The Narrows(82)



The next thing she noticed was the blood on her left forearm, tiny crimson pinpricks that wiped off when she pawed at them.

Her throat felt sore and abraded. Moreover, it felt like someone had run a metal rod straight down into her head, through her neck, and down through her spine. Moving hurt. She looked around the room, strands of hair wafting like cobwebs in front of her eyes. The bedroom looked untouched and perfect—yet almost alien to her. She struggled to assemble the events of the past seventy-two hours (or had it been longer?) in her head but found it as fruitless as tossing pieces of a jigsaw puzzle into the air in hopes that they would assemble themselves before striking the floor.

A part of her recalled with perfect clarity what had happened to Evan out in the backyard. However, a wholly separate part of her brain countered that event with falsities and sparkly, curtained gauze, forcing her to question the authenticity of such an incident, which in turn allowed her to function without completely breaking down. That brick wall was rooted firmly at the center of her brain and she was torn about whether she should knock it down and bulldoze straight through it or just pretend it wasn’t there, content to walk around in circles like a blind cat.

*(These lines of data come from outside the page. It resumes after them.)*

peptidylprolyl isomerase
Rhea reaction RHEA:16237 (part 4 of 4)

Enzyme classification: EC 5.2.1.8, peptidylprolyl isomerase
Equation: [protein]-peptidylproline (omega=180) = [protein]-peptidylproline (omega=0)
Left side:
- [protein]-peptidylproline (omega=180): GENERIC:10748; reactive part peptidylproline (omega=180) residue (CHEBI:83834)
Right side:
- [protein]-peptidylproline (omega=0): GENERIC:10747; reactive part peptidylproline (omega=0) residue (CHEBI:83833)
Reaction SMILES (left to right): *C(=O)[C@@H]1CCCN1C(*)=O>>*C(=O)[C@@H]1CCCN1C(*)=O
Status: approved, chemically balanced.
Gene Ontology function: GO:0003755 peptidyl-prolyl cis-trans isomerase activity
Cross-references: EcoCyc PEPTIDYLPROLYL-ISOMERASE-RXN; MetaCyc PEPTIDYLPROLYL-ISOMERASE-RXN; KEGG R04273

- Rhizorhabdus wittichii (strain DSM 6014 / CCUG 31198 / JCM 15750 / NBRC 105917 / EY 4224 / RW1) (Sphingomonas wittichii): tig, Trigger factor (A5V3U6; by sequence model)
- Rhodobacter capsulatus (strain ATCC BAA-309 / NBRC 16581 / SB1003): tig, Trigger factor (O68129)
- Rhodococcus erythropolis (strain PR4 / NBRC 100887): tig, Trigger factor (C1A1N9; by sequence model)
- Rhodococcus jostii (strain RHA1): tig, Trigger factor (Q0SGY9; by sequence model)
- Rhodococcus opacus (strain B4): tig, Trigger factor (C1AVQ6; by sequence model)
- Rhodopirellula baltica (strain DSM 10527 / NCIMB 13988 / SH1): tig, Trigger factor (Q7URG5; by sequence model)
- Rhodopseudomonas palustris (strain ATCC BAA-98 / CGA009): tig, Trigger factor (Q6N5L2; by sequence model)
- Rhodopseudomonas palustris (strain BisA53): tig, Trigger factor (Q07NN7; by sequence model)
- Rhodopseudomonas palustris (strain BisB18): tig, Trigger factor (Q215J3; by sequence model)
- Rhodopseudomonas palustris (strain BisB5): tig, Trigger factor (Q135W6; by sequence model)
- Rhodopseudomonas palustris (strain HaA2): tig, Trigger factor (Q2IWZ5; by sequence model)
- Rhodopseudomonas palustris (strain TIE-1): tig, Trigger factor (B3Q7P6; by sequence model)
- Rhodospirillum centenum (strain ATCC 51521 / SW): tig, Trigger factor (B6ISY8; by sequence model)
- Rhodospirillum rubrum (strain ATCC 11170 / ATH 1.1.1 / DSM 467 / LMG 4362 / NCIMB 8255 / S1): tig, Trigger factor (Q2RU46; by sequence model)
- Rickettsia africae (strain ESF-5): tig, Trigger factor (C3PLX7; by sequence model)
- Rickettsia akari (strain Hartford): tig, Trigger factor (A8GQ54; by sequence model)
- Rickettsia bellii (strain OSU 85-389): tig, Trigger factor (A8GUQ0; by sequence model)
- Rickettsia bellii (strain RML369-C): tig, Trigger factor (Q1RGS0; by sequence model); plp, Parvulin-like PPIase (Q1RI35); RBE_0327, Putative peptidyl-prolyl cis-trans isomerase RBE_0327 (Q1RJQ6)
- Rickettsia canadensis (strain McKiel): tig, Trigger factor (A8F062; by sequence model)
- Rickettsia conorii (strain ATCC VR-613 / Malish 7): tig, Trigger factor (Q92G20; by sequence model); plp, Parvulin-like PPIase (Q92H91); RC0542, Putative peptidyl-prolyl cis-trans isomerase RC0542 (Q92I78)
- Rickettsia felis (strain ATCC VR-1525 / URRWXCal2) (Rickettsia azadi): tig, Trigger factor (Q4UJV2; by sequence model); plp, Parvulin-like PPIase (Q4UKY0); RF_0616, Putative peptidyl-prolyl cis-trans isomerase RF_0616 (Q4ULV6)
- Rickettsia massiliae (strain Mtu5): tig, Trigger factor (A8F2Y2; by sequence model)
- Rickettsia peacockii (strain Rustic): tig, Trigger factor (C4K233; by sequence model)
- Rickettsia prowazekii (strain Madrid E): tig, Trigger factor (Q9ZCB7); plp, Parvulin-like PPIase (Q9ZCX6); RP395, Putative peptidyl-prolyl cis-trans isomerase RP395 (Q9ZDD6)
- Rickettsia rickettsii (strain Iowa): tig, Trigger factor (B0BVJ0; by sequence model)
- Rickettsia rickettsii (strain Sheila Smith): tig, Trigger factor (A8GTZ8; by sequence model)
- Rickettsia typhi (strain ATCC VR-144 / Wilmington): tig, Trigger factor (Q68VS2; by sequence model); plp, Parvulin-like PPIase (Q68WG0); RT0383, Putative peptidyl-prolyl cis-trans isomerase RT0383 (Q68WY2)
- Rippkaea orientalis (strain PCC 8801 / RF-1) (Cyanothece sp. (strain PCC 8801)): tig, Trigger factor (B7JW76; by sequence model)
- Roseiflexus sp. (strain RS-1): tig, Trigger factor (A5UZG3; by sequence model)
- Roseobacter denitrificans (strain ATCC 33942 / OCh 114) (Erythrobacter sp. (strain OCh 114)) (Roseobacter denitrificans): tig, Trigger factor (Q164N1; by sequence model)
- Rubrobacter xylanophilus (strain DSM 9941 / JCM 11954 / NBRC 16129 / PRD-1): tig, Trigger factor (Q1AVS8; by sequence model)
- Ruegeria pomeroyi (strain ATCC 700808 / DSM 15171 / DSS-3) (Silicibacter pomeroyi): tig, Trigger factor (Q5LR43; by sequence model)
- Ruegeria sp. (strain TM1040) (Silicibacter sp.): tig, Trigger factor (Q1GHV0; by sequence model)
- Ruminiclostridium cellulolyticum (strain ATCC 35319 / DSM 5812 / JCM 6584 / H10) (Clostridium cellulolyticum): tig, Trigger factor (B8I8F4; by sequence model)
- Ruthia magnifica subsp. Calyptogena magnifica: tig, Trigger factor (A1AVN5; by sequence model)
- Saccharophagus degradans (strain 2-40 / ATCC 43961 / DSM 17024): tig, Trigger factor (Q21KB0; by sequence model); surA, Chaperone SurA (Q21MS8; by sequence model)
- Saccharopolyspora erythraea (strain ATCC 11635 / DSM 40517 / JCM 4748 / NBRC 13426 / NCIMB 8594 / NRRL 2338): tig, Trigger factor (A4F9F6; by sequence model)
- Saguinus oedipus (Cotton-top tamarin) (Oedipomidas oedipus): PPIA, Peptidyl-prolyl cis-trans isomerase A (Q0ZQK3; by similarity); FKBP5, Peptidyl-prolyl cis-trans isomerase FKBP5 (Q9XSI2; by similarity)
- Saimiri boliviensis boliviensis (Bolivian squirrel monkey): FKBP5, Peptidyl-prolyl cis-trans isomerase FKBP5 (Q9XSH5; by similarity)
Receptor: ADIPOR 1/2
Organism: Homo sapiens

Ligands in cell-cell communication lists:
adiponectin, (ADIPOQ): listed by Kirouac 2010
B1AYH7
Organism: Mus musculus

Receptors in cell-cell communication lists:
- Ifnar1 (Interferon alpha/beta receptor 1): listed by OmniPath ligrecextra; stimulation; PMID 21856167, 8181059, 1834641, 17174979, 7623815, 11698684, 7592797, 21854986, 7932753, 23331499, 9334213
- Ifnar2 (Interferon alpha/beta receptor 2): listed by OmniPath ligrecextra; stimulation; PMID 10984492, 10395669, 10339405, 11278538, 21856167, 11888273, 17001036, 17174979, 21854986, 7623815, 11698684, 8969169, 20496919, 8181059, 21819146, 18027911, 23331499
Regulon: NtrC regulon
Organism: Brucella melitensis 16M
Source: RegPrecise 3
Regulator type: Transcription factor
Regulation mode: activator (repressor)
Size: 6 genes in 3 operons
Method: comparative genomics reconstruction; positions are relative to the first gene's start codon
Biological process: Nitrogen assimilation
Effector: Phosphorylated NtrB, signal histidine kinase
Regulator family: Fis
Regulator locus tag: BMEI0866
Regulog: NtrC - Rhizobiales

Regulated operons:
Operon glnB-glnA
  Site: TGCATAATTTTTAAGCA at -220 (score 5.2)
  glnB (BMEI0978): Nitrogen regulatory protein P-II
  glnA (BMEI0979): Glutamine synthetase type I (EC 6.3.1.2)
Operon nifR3-ntrB-ntrC
  Sites: TGATTAAACTGTATGCG at -48 (score 3.8); TGCATATCAAATAGGCG at -21 (score 3.9)
  nifR3 (BMEI0864): Predicted oxidoreductase, FAD binding
  ntrB (BMEI0865): Nitrogen regulation protein NR(II) (EC 2.7.3.-)
  ntrC (BMEI0866): Nitrogen regulation protein NR(I), Fis family
Operon amtB
  Site: AGCTTAAATTTTAAGCA at -195 (score 5)
  amtB (BMEI0167): Ammonium transporter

She stood on legs that felt as unsteady as broomsticks. Her mouth tasted stale, and her tongue was a swollen lump of cloth. At the window, she peeled away the shade and looked out on the backyard. It did not make her feel any better that there was no evidence out there of what had occurred two nights ago. Either that thing had been real…or she was quickly losing her mind. Either way, there was no positive outcome.

The Pontiac and the Volkswagen both glistened in the silvery light that managed to peek out from behind dark clouds. Now, with the darkness of night behind her, it seemed possible and even plausible to believe that everything had been a dream, a nightmare. It hadn’t been real.

The shotgun was out there. She could see it in the dirt, its inky-black barrel sticking out past the VW’s front tires. She stared at it for a full three minutes, until her eyes burned from not blinking.

Trembling, she went into the bathroom. The visage in the mirror grimaced at her. There was blood on her lower lip where she had apparently bitten down too hard in her sleep, which accounted for the patter of blood on her left forearm. The wine stain was still front and center on her tank top with the Crossroads logo emblazoned across the top. Vaguely, she recalled spilling her wine last night…or two nights ago…

What the f*ck day is this?

Beneath a spray of lukewarm water, she washed her face and hands then pulled her hair back and manipulated it into a hasty ponytail with a fabric hair tie.

She’d wanted to call for help the past two nights but couldn’t. This realization rushed back to her now like a tidal wave. They didn’t have a land line and she’d dropped her cell phone out in the yard two nights earlier, before running back into the house. Trapped. Helpless. She could risk going back out there to find her phone, sure…but that thing might still be out there…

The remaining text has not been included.